Morehouse evidently hopes that readers of all kinds will love the book, for he has tried to blend traditional "male" adventure elements with more "feminine" relationship themes. Morehouse’s relationship with Angela Connor gets little mention, however. In fact, in the early draft of Psychic Warrior, obtained last spring by Ed Dames, Morehouse is in denial about the whole thing. But the detailed lines of dialogue are recalled so clearly by Morehouse that we must presume he had a tape recorder with him at the time:

"I called the prosecutor’s office to see what was going on [says Morehouse’s Army defense counsel]. From your tone I figured something had to have originated from there." He took a deep breath and exhaled slowly, looking at some notes he’d scribbled on a pad when he talked to [the] prosecutor I had met in the Chief’s office. "Are you aware of what’s happening, Major Morehouse?"

I shook my head no, I found it difficult even to focus on him.

"Well, you were told what the allegations are. It appears that someone (he told me the name of a civilian woman I knew from around the base), has sworn a complaint against you. Do you know her?" "Yes I know her. What is her complaint against me and why would she be doing this?" "Well I certainly have no idea at present as to why she would be doing this, but her complaint is provided in a deposition where she states that you verbally threatened her with physical violence. She also claims that you were sexually involved with her for a period of several months, I believe three." "Yes, I knew her and I did take her to dinner twice. I assure you that I never slept with her, and I never stayed with her overnight." "Okay. Do you know of any reason why she might be making these allegations?" "No." "Okay. What about the larceny charge? The prosecutor has alleged that you stole an Army computer and gave it to this woman." "As a friend, I gave her a computer for her work. The computer I gave her was an old Commodore PC10-2. It’s worthless, and after discussing it with my wife, we decided that we didn’t need it anymore and we agreed to help her out. She’s even talked to my wife on the phone. There was nothing between us, ever. I don’t understand this at all."

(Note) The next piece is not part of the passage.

Genes: arc:ABLL_1072, syf:Synpcc7942_2454, lmir:NCTC12852_00783, hyg:AUC43_15555, mmes:MMSR116_21660, noh:G5V57_28390, lfs:HFV01_24045, mfu:LILAB_09385, mfu:LILAB_27880, arp:NIES39_E02730, bof:FQV39_14950, mphy:MCBMB27_05526, ter:Tery_3412, lbo:LBWT_16550, lmir:NCTC12852_02563, rhl:LPU83_pLPU83d0820, mets:DK389_24730, aba:Acid345_2395, roo:G5S37_18365, sno:Snov_3279, bgz:XH91_06245, lug:FPZ22_04235, trb:HB776_07385, brr:C1N80_09495, maqu:Maq22A_c18930, bomb:GT348_07960, pmob:HG718_01310, lmir:NCTC12852_00928, cau:Caur_0616, lmir:NCTC12852_01682, lmir:NCTC12852_01141, mtw:CQW49_04980, saci:Sinac_7086, lmir:NCTC12852_02360, axy:AXYL_05747, glj:GKIL_2027, tvu:AB849_010950, dde:Dde_0495, pzi:CWO85_01355, lmir:NCTC12852_00678, lmir:NCTC12852_00679, lmir:NCTC12852_02500, lmir:NCTC12852_01063, acel:acsn021_34180, lmir:NCTC12852_02141, lmir:NCTC12852_01732, fpla:A4U99_16375, tnu:BD01_2100, mmal:CKJ54_13250, ttn:TTX_1445, otk:C6570_09615, lmir:NCTC12852_02112, lmir:NCTC12852_02071, lmir:NCTC12852_02082, lmir:NCTC12852_02542, lmir:NCTC12852_02458, lmir:NCTC12852_00230, tid:Thein_0147, tav:G4V39_10830, tsa:AciPR4_3811, lmir:NCTC12852_01521, lmir:NCTC12852_02350, idt:C5610_04625, lmir:NCTC12852_01394, lmir:NCTC12852_02069, gct:GC56T3_0826, lmir:NCTC12852_02029, lmir:NCTC12852_01002, lmir:NCTC12852_02349, lmir:NCTC12852_02242, pbj:VN24_06835, hse:Hsero_0309, lmir:NCTC12852_01902, hco:LOKO_01542, lmir:NCTC12852_02359, lmir:NCTC12852_02351, lmir:NCTC12852_01737, lmir:NCTC12852_01752, limn:HKT17_07725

Well, perhaps the tape recorder wasn’t working right that day, for at some later date (perhaps realizing that the court martial files were available to the public by FOIA request) Morehouse decided to revise his recollections about his non-relationship with Angela Connor. Thus we read on page 203 of the final draft of Psychic Warrior:

"I called the prosecutor’s office to see what was going on," [my defense lawyer] said. He took a deep breath and exhaled slowly, looking at his notes. "Are you aware of what’s happening, Major Morehouse?" I shook my head. I found it difficult even to focus on him. "Well, you were told what the allegations are. It appears that someone" -- he named a civilian woman I knew from around the base -- "has sworn a complaint against you. Do you know her?" "Yes. What is her complaint against me, and why would she be doing this?" "Well, I certainly don’t know why, but her complaint is that you verbally threatened her with physical violence. She also claims that you were sexually involved with her for three months." "I knew her. In fact, you could say we had a relationship of sorts. I’ve spent the last four years of my life alone. Sometimes you just want to talk to another person, you know, someone who doesn’t have to shave his face." He laughed. "I poured my heart out to this woman. She was a good listener, too -- kind and caring." I shook my head disbelievingly . . .

As I sifted back and forth through all this garbage the other day, with a borrowed copy of Psychic Warrior, the final thing to catch my eye was Morehouse’s dedication:

"to my darling wife Debbie, whose love has nourished and sustained me for longer than I can remember. We are together eternally."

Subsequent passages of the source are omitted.